The series, narrated by Ron Howard, follows the Bluths, a formerly wealthy, dysfunctional family, who made their money from property development. The Bluth family consists of Michael, his twin sister Lindsay, his older brother Gob, his younger brother Buster, their mother Lucille and father George Sr., as well as Michael's son George Michael, and Lindsay and her husband Tobias' daughter Maeby. In the episode, George Michael runs a doomed campaign for class president against Steve Holt. Lindsay kicks Tobias out, but he returns as their singing British housekeeper, Mrs.

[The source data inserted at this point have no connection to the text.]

57. Sulfate Adenylyltransferase, EC 2.7.7.4
   APS + PPi => ATP + Sulfate  (cytosol)
   Genes: rpe:RPE_1761 or sno:Snov_3279 or actp:B6G06_02445 or maqu:Maq22A_c18930 or cko:CKO_04112 or mtea:DK419_27425 or rop:ROP_09870 or alus:STSP2_00020 or cko:CKO_04113

58. Adenylylsulfate Kinase, EC 2.7.1.25
   ATP + APS <=> 3-phosphoadenylylsulfate + ADP + H+  (cytosol)
   Genes: rpe:RPE_1761 or sno:Snov_3279 or cko:CKO_04111 or rop:ROP_09870 or alus:STSP2_00020

59. Adp-Ribose Pyrophosphatase, EC 3.6.1.-, 3.6.1.13, 3.6.1.21
   ADPribose + H2O => AMP + 2 H+ + ribose-5-phosphate  (cytosol)
   Genes: rle:RL1593 or cko:CKO_04426 or ape:APE_2080.1 or cko:CKO_04820

60. Adenylokinase, EC 2.7.4.3
   ATP + AMP + H+ <=> 2 ADP  (cytosol)
   Genes: cko:CKO_02675

61. 5-carboxyamino-1-(5-phospho-D-ribosyl)imidazole carboxymutase, EC 5.4.99.18
   5'-Phosphoribosyl-4-carboxy-5-aminoimidazole => 5-phosphoribosyl-5-carboxyaminoimidazole + H+  (cytosol)
   Genes: cko:CKO_02635

62. XTP pyrophosphohydrolase, EC 3.6.1.-, 3.6.1.19, 3.6.1.66
   XTP + H2O => PPi + 2 H+ + XMP  (cytosol)
   Genes: gct:GC56T3_0826 or cko:CKO_04330

63. GTP diphosphohydrolase (diphosphate-forming), EC 3.6.1.19, 3.6.1.8
   H2O + GTP => PPi + 2 H+ + GMP  (cytosol)
   Genes: gct:GC56T3_0826 or cko:CKO_04136 or cko:CKO_04330

64. ATP Pyrophosphatase, EC 3.6.1.8
   H2O + ATP => PPi + AMP + 2 H+  (cytosol)
   Genes: cko:CKO_04136

65. APS:ATP adenylyltransferase, EC 2.7.7.53
   ATP + APS => Sulfate + H+ + AppppA  (cytosol)
   Genes: mmal:CKJ54_13250 or thm:CL1_0673

66. Bis(5'-Nucleosyl)-Tetraphosphatase (Symmetrical), EC 3.6.1.41
   AppppA + H2O <=> 2 ADP  (cytosol)
   Genes: psen:PNC201_14135 or cko:CKO_03331

67. ADP:ATP adenylyltransferase, EC 2.7.7.53
   ATP + ADP => Phosphate + H+ + AppppA  (cytosol)
   Genes: mmal:CKJ54_13250 or thm:CL1_0673

68. 2',3'-Cyclic GMP 3'-nucleotidohydrolase, EC 3.1.4.16
   2',3'-Cyclic GMP + H2O <=> Gp + H+  (cytosol)
   Genes: ova:OBV_40530 or cko:CKO_03616

69. 3'-nucleotidase (GMP), EC 3.1.3.6
   H2O + Gp => Phosphate + Guanosine  (cytosol)
   Genes: ova:OBV_40530 or cko:CKO_03616

70. 2',3'-Cyclic AMP 3'-nucleotidohydrolase, EC 3.1.4.16
   2',3'-Cyclic AMP + H2O <=> 3'-AMP + H+  (cytosol)
   Genes: ova:OBV_40530 or cko:CKO_03616

71. 3'-Adenosine monophosphate phosphohydrolase, EC 3.1.3.6
   H2O + 3'-AMP => Phosphate + Adenosine  (cytosol)
   Genes: ova:OBV_40530 or cko:CKO_03616

72. Gtp Diphosphokinase, EC 2.7.6.5
   ATP + GTP <=> AMP + 2 H+ + Guanosine 5'-triphosphate,3'-diphosphate  (cytosol)
   Genes: cko:CKO_05107 or cko:CKO_04137

73. Guanosine-5'-Triphosphate,3'-Diphosphate Pyrophosphatase, EC 3.6.1.11, 3.6.1.40
   Guanosine 5'-triphosphate,3'-diphosphate + H2O => Guanosine 3',5'-bis(diphosphate) + Phosphate + H+  (cytosol)
   Genes: tid:Thein_0147 or cko:CKO_00286 or cthi:THC_1650 or cko:CKO_00121

74. Guanosine-3',5'-bis(diphosphate) 3'-pyrophosphohydrolase, EC 3.1.7.2
   H2O + Guanosine 3',5'-bis(diphosphate) => PPi + GDP  (cytosol)
   Genes: cko:CKO_05107

75. Glutamine Ribosylpyrophosphate 5-Phosphate Amidotransferase, EC 2.4.2.14
   H2O + L-Glutamine + PRPP => PPi + L-Glutamate + H+ + 5-Phosphoribosylamine  (cytosol)
   Genes: cko:CKO_00474

76. Phosphoribosylglycinamide Synthetase, EC 6.3.4.13
   5-Phosphoribosylamine + ATP + Glycine => GAR + ADP + Phosphate + H+  (cytosol)
   Genes: cko:CKO_02984

77. Phosphoribosylaminoimidazole-Succinocarboxamide Synthetase, EC 6.3.2.6
   ATP + L-Aspartate + 5'-Phosphoribosyl-4-carboxy-5-aminoimidazole => ADP + Phosphate + 2 H+ + SAICAR  (cytosol)
   Genes: cko:CKO_00311

78. ATP:carbamate phosphotransferase, EC 2.7.2.2
   ADP + 2 H+ + Carbamoylphosphate => ATP + CO2 + NH3  (cytosol)
   Genes: cko:CKO_04293 or carc:NY10_818 or cko:CKO_03556

79. Urate,Nadh:Oxygen Oxidoreductase (5-Hydroxyisourate Forming), EC 1.14.13.113
   Urate + NADH + O2 + H+ => 5-Hydroxyisourate + H2O + NAD  (cytosol)
   Genes: kgy:EHF36_08190

80. ATP:IDP phosphotransferase, EC 2.7.4.6
   ATP + IDP <=> ADP + ITP  (cytosol)
   Genes: cko:CKO_00265

81. Inosine 5'-triphosphate pyrophosphohydrolase, EC 3.6.1.-, 3.6.1.19, 3.6.1.8
   H2O + ITP => PPi + 2 H+ + IMP  (cytosol)
   Genes: gct:GC56T3_0826 or cko:CKO_04136 or cko:CKO_04330

82. ATP:ADP phosphatransferase
   =>
   Genes: cko:CKO_00265 Closed in the default model.

83. Gdp Phosphotransferase, EC 2.7.4.6
   ATP + GDP <=> ADP + GTP  (cytosol)
   Genes: cko:CKO_00265

84. Atp:Didp Phosphotransferase, EC 2.7.4.6
   dIDP + ATP <=> dITP + ADP  (cytosol)
   Genes: cko:CKO_00265

85. 2'-Deoxyinosine-5'-triphosphate pyrophosphohydrolase, EC 3.6.1.-, 3.6.1.19
   dITP + H2O => dIMP + PPi + 2 H+  (cytosol)
   Genes: gct:GC56T3_0826 or cko:CKO_04330

86. 1-(5'-Phosphoribosyl)-5-Amino-4-Imidazolecarboxamide:Pyrophosphate Phosphoribosyltransferase, EC 2.4.2.7
   5-Amino-4-imidazolecarboxyamide + PRPP => AICAR + PPi + H+  (cytosol)
   Genes: syf:Synpcc7942_2454 or cko:CKO_02680

Genes: cko:CKO_02983, cko:CKO_02669, cko:CKO_04822, bih:BIP78_1623, apt:APA01_24010, cko:CKO_04105, cko:CKO_03418, cko:CKO_00504, cko:CKO_02984, niy:FQ775_12095, rhl:LPU83_pLPU83d0820, dsf:UWK_00157, emx:FKV68_25480, arp:NIES39_E02730, lbo:LBWT_16550, cko:CKO_00148, rrs:RoseRS_2694, marb:CJ263_17195, oac:Oscil6304_5106, pser:ABRG53_0221, rpon:G3256_12385, bof:FQV39_14950, cyt:cce_4928, sok:D0B54_19505, talb:FTW19_16660, len:LEP3755_10520, sulr:B649_05835, lep:Lepto7376_4199, fri:FraEuI1c_6737, rga:RGR602_PC00371, ter:Tery_3412, mmc:Mmcs_1085, cko:CKO_00540, cko:CKO_04024, jpo:G7058_09485, cko:CKO_00541, cko:CKO_04025, egv:EGCR1_09505, cko:CKO_04136, gps:C427_1952, ges:VT84_08615, hha:Hhal_2185, tbh:Tbon_13210, cmq:B840_02390, cko:CKO_02665, tid:Thein_0147, cko:CKO_00286, cthi:THC_1650, cko:CKO_00121, psen:PNC201_14135, cko:CKO_03331, rfs:C1I64_15250, cko:CKO_04424, eio:H9L01_08020, cko:CKO_02780, cko:CKO_03407, cko:CKO_00389, rpe:RPE_1761, sno:Snov_3279, actp:B6G06_02445, maqu:Maq22A_c18930, cko:CKO_04112, mtea:DK419_27425, rop:ROP_09870, alus:STSP2_00020, cko:CKO_04113, cko:CKO_04111, rle:RL1593, cko:CKO_04426, ape:APE_2080.1, cko:CKO_04820, cko:CKO_03207, cko:CKO_02675, cko:CKO_01840, psts:E05_36400, cko:CKO_02635, cko:CKO_00280, cko:CKO_00370, gct:GC56T3_0826, cko:CKO_04330, ppe:PEPE_0161, mesp:C1M53_16995, cen:LH86_04505, cmb:CSW64_13695, cag:Cagg_3391, cko:CKO_00279, cko:CKO_01709, cko:CKO_01110, mmal:CKJ54_13250, thm:CL1_0673, cko:CKO_05105, ova:OBV_40530, cko:CKO_03616, cko:CKO_02672, hco:LOKO_01542, cko:CKO_00226, cfq:C2U38_18200, cko:CKO_03271, cko:CKO_05107, cko:CKO_04137, cko:CKO_00474, cbra:A6J81_22095, cko:CKO_00848, cko:CKO_01117, cko:CKO_00289, cko:CKO_00311, cko:CKO_04293, carc:NY10_818, cko:CKO_03556, kgy:EHF36_08190, acin:CBP34_04590, cko:CKO_02636, cko:CKO_00265, cro:ROD_03331, cko:CKO_03242, syf:Synpcc7942_2454, cko:CKO_02680, cko:CKO_03657, cko:CKO_01630

Subsystem: Purine metabolism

Featherbottom.

== Plot ==
Lindsay (Portia de Rossi) has kicked Tobias (David Cross) out of the house, and with nowhere to go, he takes up residence in the apartment of Detective Frank Wrench on the set of Wrench. Ann (Mae Whitman) suggests that George Michael (Michael Cera) run for student body president, offering to run his campaign and create a campaign video. At the office, Michael (Jason Bateman) fires Gob (Will Arnett) because he is frustrated that Gob didn't show up to give his vote in support of his project. Maeby (Alia Shawkat) uses the office copier to make campaign posters for Steve Holt (Justin Grant Wade), and tells Michael that George Michael isn't as popular as imagined, so Michael heads to the school to prevent his son from signing up for the presidential race.

Lucille (Jessica Walter) finds Buster (Tony Hale) in bed with Lupe (B.W. Gonzalez) and fires her. Michael arrives at the school to talk his son out of running for office, but George Michael has already collected the required signatures and is excited to run. Gob arrives at Lucille's to complain that Michael has fired him. Lindsay hires a maid, Mrs Featherbottom, who is actually Tobias dressed like Mrs. Doubtfire; Tobias had borrowed the costume from the studio in an attempt to see his daughter and prove to his wife that he has what it take to become an actor. Michael and Lindsay both immediately recognize Tobias in his costume, but neither say anything to him, with Michael more concerned that his son will be crushed by Steve Holt in the school election.

Michael goes to Gob to help with George Michael, and Gob agrees to help on the condition that Michael rehire him. Michael, Gob, Ann, and George Michael meet to discuss the campaign, and Gob asks for every awful rumor about Steve Holt, causing Ann to walk away in disgust. Steve Holt plays his campaign video, which has been produced by his new campaign manager, Ann. In the Christian-themed video, Steve says that although he didn't know his father, he felt like he had a new father, Jesus. George Michael's video, produced by Gob, is an offensive hit piece mocking the fact that Steve Holt doesn't know his own father. Steve Holt drops out of the race to find his father, and an Indian kid wins with 97% of the vote. George Michael finishes last, but does win back Ann.

=== On the next Arrested Development... ===
Lucille hires Mrs Featherbottom for her apartment, and Steve Holt tracks down his father, who is Gob.

== Production ==
"The Immaculate Election" was directed by Anthony Russo, and written by supervising producer Barbie Adler and executive story editor Abraham Higginbotham. It was Russo's fourth directing credit, Alder's fifth writing credit and Higginbotham's fourth writing credit. It was the fourteenth episode of the season to be filmed.

== Reception ==

=== Viewers ===
In the United States, the episode was watched by 5.73 million viewers on its original broadcast.

=== Critical reception ===
The A.V. Club writer Noel Murray praised the episode, saying ""The Immaculate Election", while not as brilliantly batty as "Motherboy XXX," is just about as funny." In 2019, Brian Tallerico from Vulture ranked the episode 49th out of the whole series, calling it "One of the weaker episodes of season two feels like a something of a letdown after the genius of the Motherboy pageant and the initial arc of Buster losing his hand."